Habits for a healthy brain and body
In their book Eat to Save Your Life, retired university instructor Jerre Paquette and retired nurse Gloria Askew use scientific research to clear up the facts on nutrition and supplements. Here’s what they say students should be doing at minimum to stay healthy:
*Focus on the healthy fats, such as omega-3 fatty acids
“Essential fatty acids is one of the most important things in nutrition,” says Paquette. “I recommend a good omega-3 fish oil product.”
“That has such an impact on the brain, the neurotransmitters and lowering the inflammatory process in the brain,” says Askew. “Young people today are . . . focusing on deep-fried [foods] [and] trans fats. They create stiff membranes instead of flexible ones. Who needs a stiff membrane in the neurotransmitter of their brain?”
*Eat protein
“Protein is actually the building block of the neurotransmitters,” says Askew. “What about an egg? It’s high in cholesterol, which is really important for the brain.”
Paquette says, “I tell my students, before they go to bed, if they have a snack, it should be protein-based because the body requires the proteins to do all the repair work that sleep undertakes.”

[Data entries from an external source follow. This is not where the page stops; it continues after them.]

Further reactions:
* Adenine <=> AMP. AMP + Diphosphate <=> Adenine + 5-Phospho-alpha-D-ribose 1-diphosphate (R00190, EC 2.4.2.7). Catalysed by adenine phosphoribosyltransferase: aprt-1 (CELE_T19B4.3).
* Hypoxanthine => IMP. IMP + Diphosphate <=> Hypoxanthine + 5-Phospho-alpha-D-ribose 1-diphosphate (R01132, EC 2.4.2.8). Catalysed by hypoxanthine phosphoribosyltransferase: hprt-1 (CELE_Y105E8B.5).
* GDP => GMP. GDP + H2O <=> GMP + Orthophosphate (R00328, EC 3.6.1.6). Catalysed by ectonucleoside triphosphate diphosphohydrolase 5/6: uda-1 (CELE_K08H10.4); soluble calcium-activated nucleotidase 1: apy-1 (CELE_F08C6.6), ZK563.7 (CELE_ZK563.7); ectonucleoside triphosphate diphosphohydrolase 4: mig-23 (CELE_R07E4.4).
* GMP => IMP. IMP + Ammonia + NADP+ <=> GMP + NADPH + H+ (R01134, EC 1.7.1.7). Catalysed by GMP reductase: gmpr-1 (CELE_F32D1.5).
* dGMP => Deoxyguanosine. dGMP + H2O <=> Deoxyguanosine + Orthophosphate (R01968, EC 3.1.3.5, 3.1.3.89). Catalysed by 5'-nucleotidase: Y71H10B.1; 5'-deoxynucleotidase: F45F2.9 (CELE_F45F2.9).
* Deoxyguanosine <=> Guanine. Deoxyguanosine + Orthophosphate <=> Guanine + 2-Deoxy-D-ribose 1-phosphate (R01969, EC 2.4.2.1). Catalysed by purine-nucleoside phosphorylase: pnp-1.
* Guanine => GMP. GMP + Diphosphate <=> Guanine + 5-Phospho-alpha-D-ribose 1-diphosphate (R01229, EC 2.4.2.8). Catalysed by hypoxanthine phosphoribosyltransferase: hprt-1.
* dGMP <=> dGDP. ATP + dGMP <=> ADP + dGDP (R02090, EC 2.7.4.8). Catalysed by guanylate kinase: guk-1.
* UMP => Uridine. UMP + H2O <=> Uridine + Orthophosphate (R00963, EC 3.1.3.5). Catalysed by 5'-nucleotidase: Y71H10B.1.
* Uridine => UMP. ATP + Uridine <=> ADP + UMP (R00964, EC 2.7.1.48). Catalysed by uridine kinase: B0001.4 (CELE_B0001.4), F19B6.1 (CELE_F19B6.1).
* Uridine => UMP. GTP + Uridine <=> GDP + UMP (R00968, EC 2.7.1.48). Catalysed by uridine kinase: B0001.4, F19B6.1.
* Uridine <=> Uracil. Uridine + Orthophosphate <=> Uracil + alpha-D-Ribose 1-phosphate (R01876, EC 2.4.2.3). Catalysed by uridine phosphorylase: upp-1 (CELE_ZK783.2).
* CMP => Cytidine. CMP + H2O <=> Cytidine + Orthophosphate (R00511, EC 3.1.3.5, 3.1.3.91). Catalysed by 5'-nucleotidase: Y71H10B.1; 7-methylguanosine nucleotidase: F25B5.3 (CELE_F25B5.3), Y10G11A.1 (CELE_Y10G11A.1).
* Cytidine => CMP. ATP + Cytidine <=> ADP + CMP (R00513, EC 2.7.1.48). Catalysed by uridine kinase: B0001.4, F19B6.1.
* CMP <=> CDP. ATP + CMP <=> ADP + CDP (R00512, EC 2.7.4.14). Catalysed by UMP-CMP kinase: C29F7.3, F40F8.1.
* Cytidine => CMP. GTP + Cytidine <=> GDP + CMP (R00517, EC 2.7.1.48). Catalysed by uridine kinase: B0001.4, F19B6.1.
* Cytidine => Uridine. Cytidine + H2O <=> Uridine + Ammonia (R01878, EC 3.5.4.5). Catalysed by cytidine deaminase: cdd-1 (CELE_C47D2.2), cdd-2 (CELE_F49E8.4).
* dCMP => dUMP. dCMP + H2O <=> dUMP + Ammonia (R01663, EC 3.5.4.12). Catalysed by dCMP deaminase: ZK643.2 (CELE_ZK643.2).
* dUMP => dUDP. ATP + dUMP <=> ADP + dUDP (R02098, EC 2.7.4.9). Catalysed by dTMP kinase: dtmk-1.
* dUMP => Deoxyuridine. dUMP + H2O <=> Deoxyuridine + Orthophosphate (R02102, EC 3.1.3.5, 3.1.3.89). Catalysed by 5'-nucleotidase: Y71H10B.1; 5'-deoxynucleotidase: F45F2.9.
* Deoxyuridine => dUMP. ATP + Deoxyuridine <=> ADP + dUMP (R02099, EC 2.7.1.21). Catalysed by thymidine kinase: thk-1 (CELE_Y43C5A.5).
* dCMP => Deoxycytidine. dCMP + H2O <=> Deoxycytidine + Orthophosphate (R01664, EC 3.1.3.5, 3.1.3.89). Catalysed by 5'-nucleotidase: Y71H10B.1; 5'-deoxynucleotidase: F45F2.9.
* dCMP <=> dCDP. ATP + dCMP <=> ADP + dCDP (R01665, EC 2.7.4.14). Catalysed by UMP-CMP kinase: C29F7.3, F40F8.1.
* Deoxycytidine => Deoxyuridine. Deoxycytidine + H2O <=> Deoxyuridine + Ammonia (R02485, EC 3.5.4.5). Catalysed by cytidine deaminase: cdd-1, cdd-2.
* dTMP => Thymidine. dTMP + H2O <=> Thymidine + Orthophosphate (R01569, EC 3.1.3.5, 3.1.3.89). Catalysed by 5'-nucleotidase: Y71H10B.1; 5'-deoxynucleotidase: F45F2.9.
* Thymidine => dTMP. ATP + Thymidine <=> ADP + dTMP (R01567, EC 2.7.1.21). Catalysed by thymidine kinase: thk-1.
* Adenosine <=> AMP. ATP + Adenosine <=> ADP + AMP (R00185, EC 2.7.1.20). Catalysed by adenosine kinase: adk-1 (CELE_R07H5.8).
* Adenosine <=> Adenine. Adenosine + Orthophosphate <=> Adenine + alpha-D-Ribose 1-phosphate (R01561, EC 2.4.2.1). Catalysed by purine-nucleoside phosphorylase: pnp-1.
* Xanthine => Xanthosine 5'-phosphate. Xanthosine 5'-phosphate + Diphosphate <=> Xanthine + 5-Phospho-alpha-D-ribose 1-diphosphate (R02142, EC 2.4.2.8). Catalysed by hypoxanthine phosphoribosyltransferase: hprt-1.
* Xanthosine 5'-phosphate => Xanthosine. Xanthosine 5'-phosphate + H2O <=> Xanthosine + Orthophosphate (R02719, EC 3.1.3.5). Catalysed by 5'-nucleotidase: Y71H10B.1.
* Xanthosine <=> Xanthine. Xanthosine + Orthophosphate <=> Xanthine + alpha-D-Ribose 1-phosphate (R02297, EC 2.4.2.1). Catalysed by purine-nucleoside phosphorylase: pnp-1.
* XTP => Xanthosine 5'-phosphate. XTP + H2O <=> Xanthosine 5'-phosphate + Diphosphate (R02720, EC 3.6.1.66). Catalysed by XTP/dITP diphosphohydrolase: hap-1 (CELE_ZC395.7).
* dIDP <=> dITP. ATP + dIDP <=> ADP + dITP (R03530, EC 2.7.4.6). Catalysed by nucleoside-diphosphate kinase: ndk-1, R05G6.5.
* dITP => 2'-Deoxyinosine 5'-phosphate. dITP + H2O <=> 2'-Deoxyinosine 5'-phosphate + Diphosphate (R03531, EC 3.6.1.66). Catalysed by XTP/dITP diphosphohydrolase: hap-1.
* 2'-Deoxyinosine 5'-phosphate => Deoxyinosine. 2'-Deoxyinosine 5'-phosphate + H2O <=> Deoxyinosine + Orthophosphate (R12958, EC 3.1.3.5, 3.1.3.89). Catalysed by 5'-nucleotidase: Y71H10B.1; 5'-deoxynucleotidase: F45F2.9.
* Deoxyinosine <=> Hypoxanthine. Deoxyinosine + Orthophosphate <=> Hypoxanthine + 2-Deoxy-D-ribose 1-phosphate (R02748, EC 2.4.2.1). Catalysed by purine-nucleoside phosphorylase: pnp-1.
* IDP <=> ITP. ATP + IDP <=> ADP + ITP (R00722, EC 2.7.4.6). Catalysed by nucleoside-diphosphate kinase: ndk-1, R05G6.5.
* IDP => IMP. IDP + H2O <=> IMP + Orthophosphate (R00961, EC 3.6.1.6). Catalysed by ectonucleoside triphosphate diphosphohydrolase 5/6: uda-1; soluble calcium-activated nucleotidase 1: apy-1, ZK563.7; ectonucleoside triphosphate diphosphohydrolase 4: mig-23.
* dAMP <=> dADP. ATP + dAMP <=> ADP + dADP (R01547, EC 2.7.4.3). Catalysed by adenylate kinase: let-754, F38B2.4, ZK673.2; adenylate kinase: E02H1.6.
* dAMP => Deoxyadenosine. dAMP + H2O <=> Deoxyadenosine + Orthophosphate (R02088, EC 3.1.3.5, 3.1.3.89). Catalysed by 5'-nucleotidase: Y71H10B.1; 5'-deoxynucleotidase: F45F2.9.
* Deoxyadenosine => Deoxyinosine. Deoxyadenosine + H2O <=> Deoxyinosine + Ammonia (R02556, EC 3.5.4.4). Catalysed by adenosine deaminase: adah-1.
* Deoxyadenosine <=> Adenine. Deoxyadenosine + Orthophosphate <=> Adenine + 2-Deoxy-D-ribose 1-phosphate (R02557, EC 2.4.2.1). Catalysed by purine-nucleoside phosphorylase: pnp-1.

This pathway is Nucleotide metabolism - Caenorhabditis elegans (nematode).
KEGG pathway cel01232
Class: Pathway map

Modules complete in this genome:
* Adenine ribonucleotide biosynthesis, IMP => ADP,ATP (M00049)
* Guanine ribonucleotide biosynthesis, IMP => GDP,GTP (M00050)
* Pyrimidine ribonucleotide biosynthesis, UMP => UDP/UTP,CDP/CTP (M00052)
* Deoxyribonucleotide biosynthesis, ADP/GDP/CDP/UDP => dATP/dGTP/dCTP/dUTP (M00053)
* Adenine ribonucleotide degradation, AMP => Urate (M00958)
"Central carbon metabolism, Pentose phoshate pathway" in an organism or community that the file does not name
Subsystem of iPfu, Genome-scale metabolic model of Pyrococcus furiosus Strain DSM 3638 (zhanglab/GEM-iPfu), a genome-scale metabolic model of an organism or community that the file does not name. It holds 1 reaction.

Boundary reactions, cytosol, leaves the system: Sedoheptulose 7-phosphate.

*Get the right kind of sleep
Paquette recommends taking advantage of the “magic” that occurs during sleep, which is when everything we learn while awake is entrenched in the brain, according to some research.
He also says, “We now know if students follow nutritional practices and get about seven to nine hours of sleep, their performances on tests go up.”
*Breathe properly
“The first thing I notice when I walk into my classroom at 8:30 a.m. is that students are not breathing well. I know that sounds silly, but breathing is a big deal,” says Paquette. “The brain requires five times the amount of nutrients of anywhere else in the body. And [one] type of nutrient it requires is oxygen. The more you’re breathing deeply, the more you’re serving the performance of your brain.”

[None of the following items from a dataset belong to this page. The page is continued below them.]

Fatty acid biosynthesis in Escherichia coli 90 0039
Subsystem of AGORA2 Escherichia coli 90 0039, a genome-scale metabolic model of Escherichia coli 90 0039, version 2.01. It holds 3 reactions and 2 genes.

1. 3-Hydroxy-OPC4-CoA :NAD+ Oxidoreductase
   3-Hydroxy-OPC4-CoA + NAD+ ⇌ 3-Oxo-OPC4-CoA + H+ + NADH  (cytosol)
   Genes: BC82_RS03810 or BC82_RS11350

2. 3-Hydroxy-OPC6-CoA:NAD+ Oxidoreductase
   3-Hydroxy-OPC6-CoA + NAD+ ⇌ 3-Oxo-OPC6-CoA + H+ + NADH  (cytosol)
   Genes: BC82_RS03810 or BC82_RS11350

3. 3-Hydroxy-OPC8-CoA:NAD+ Oxidoreductase
   3-Hydroxy-OPC8-CoA + NAD+ ⇌ 3-Oxo-OPC8-CoA + H+ + NADH  (cytosol)
   Genes: BC82_RS11350 or BC82_RS03810
One subsystem of KBase model GCF_001514435.1, a genome-scale metabolic model of Streptococcus thermophilus: 17 reactions and 17 genes.
The model file names no subsystems; reactions are grouped by the subsystem or pathway that their identifiers have in BiGG, VMH, KEGG or MetaCyc.

reaction | equation | compartment | EC | gene rule | PMID
acetyl-CoA:L-serine O-acetyltransferase | Acetyl-CoA + L-Serine -> CoA + O-Acetyl-L-serine | cytosol | 2.3.1.30 | AVT04_RS04435 | -
O3-acetyl-L-serine:hydrogen-sulfide 2-amino-2-carboxyethyltransferase | H2S + O-Acetyl-L-serine -> Acetate + L-Cysteine | cytosol | 2.5.1.47, 2.5.1.65 | AVT04_RS03065 | -
O-Acetyl-L-homoserine succinate-lyase (adding cysteine) | L-Cysteine + O-Acetyl-L-homoserine <-> Acetate + H+ + Cystathionine | cytosol | 2.5.1.48 | AVT04_RS03135 | -
L-Cysteine hydrogen-sulfide-lyase (deaminating; pyruvate-forming) | H2O + L-Cysteine -> NH3 + Pyruvate + H+ + H2S | cytosol | 4.1.99.1, 4.4.1.1, 4.4.1.28 | AVT04_RS00820 or AVT04_RS08705 | -
O4-succinyl-L-homoserine:hydrogen sulfide S-(3-amino-3-carboxypropyl)transferase | H2S + O-Succinyl-L-homoserine -> Succinate + Homocysteine | cytosol | 2.5.1.-, 2.5.1.48 | AVT04_RS00235 | -
S-Adenosyl-L-methionine:L-homocysteine S-methyltransferase | S-Adenosyl-L-methionine + Homocysteine <-> S-Adenosyl-homocysteine + L-Methionine + H+ | cytosol | 2.1.1.10 | AVT04_RS02010 | -
S-Adenosyl-L-homocysteine homocysteinylribohydrolase | H2O + S-Adenosyl-homocysteine <-> Adenine + S-Ribosylhomocysteine | cytosol | 3.2.2.9 | AVT04_RS02100 | -
Methylthioadenosine methylthioribohydrolase | H2O + 5-Methylthioadenosine <-> Adenine + 5-Methylthio-D-ribose | cytosol | 3.2.2.16, 3.2.2.9 | AVT04_RS02100 | -
5-Methyltetrahydropteroyltri-L-glutamate:L-homocysteine S-methyltransferase | Homocysteine + 5-Methyltetrahydropteroyltri-L-glutamate <-> L-Methionine + Tetrahydropteroyltri-L-glutamate | cytosol | 2.1.1.14 | AVT04_RS01080 and AVT04_RS05245 and AVT04_RS05250 | -
ATP:L-methionine S-adenosyltransferase | H2O + ATP + L-Methionine -> Phosphate + PPi + S-Adenosyl-L-methionine + H+ | cytosol | 2.5.1.6 | AVT04_RS08995 | -
L-methionine:oxidized-thioredoxin S-oxidoreductase | H2O + L-Methionine + trdox <-> L-Methionine S-oxide + trdrd | cytosol | 1.8.4.13, 1.8.4.14 | AVT04_RS06860 and AVT04_RS08165 | -
O-acetyl-L-homoserine acetate-lyase (L-homocysteine forming) | H2S2O3 + O-Acetyl-L-homoserine + trdrd -> Acetate + H+ + Sulfite + Homocysteine + trdox | cytosol | - | AVT04_RS00235 | -
5-Methyltetrahydrofolate:L-homocysteine S-methyltransferase | Homocysteine + 5-Methyltetrahydrofolate -> L-Methionine + Tetrahydrofolate | cytosol | 2.1.1.13 | - | -
2-keto-4-methylthiobutyrate transamination | L-Glutamate + 4-methylthio 2-oxobutyrate <-> 2-Oxoglutarate + L-Methionine | cytosol | 2.6.1.5, 2.6.1.57 | AVT04_RS02580 and AVT04_RS08130 | -
O-acetyl-L-homoserine:hydrogen sulfide S-(3-amino-3-carboxypropyl)transferase | H2S + O-Acetyl-L-homoserine -> Acetate + Homocysteine | cytosol | 2.5.1.49, 4.2.99.10 | AVT04_RS00235 | -
Succinyl-CoA:L-homoserine O-succinyltransferase | Succinyl-CoA + L-Homoserine -> CoA + O-Succinyl-L-homoserine | cytosol | 2.3.1.46 | AVT04_RS08730 | -
O-Succinyl-L-homoserine succinate-lyase (deaminating; 2-oxobutanoate-forming) | H2O + O-Succinyl-L-homoserine -> NH3 + Succinate + H+ + 2-Oxobutyrate | cytosol | 2.5.1.48, 4.3.1.- | AVT04_RS03135 | -

Subsystem: Cysteine and methionine metabolism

*Exercise throughout the day — but there’s no need to head to the gym if it’s mental health you’re worried about
“The best exercise is a long walk. You don’t have to go to the gym to optimize the ability of your brain,” says Paquette. He recommends at least
10 000 steps per day.
*Remove sugar from the diet
“I think [students] need to concentrate more on, ‘I’m not going to drink all this pop, I’m going to drink water. I’m going to have natural food. I’m going to have a banana.’ ”
*Take a good multivitamin and
mineral supplement
“[One] that is plant-based, not synthetic,” says Askew.
*Get your doctor to check your vitamin D levels
“Most people have a deficiency. We’re supposed to get it from the ultraviolet rays of the sun, but most of us today are not out enough to get that. I would recommend that you get a vitamin D3 product and start taking it, at least 3 000 IUs a day. It has a huge impact on mood, depression, on your bones and so many aspects of your body,” says Askew.
She adds, “Get one with vitamin K2 in it. [Until you’re 30 years old], you’re still literally forming bone mass, and K2 is critical to that.”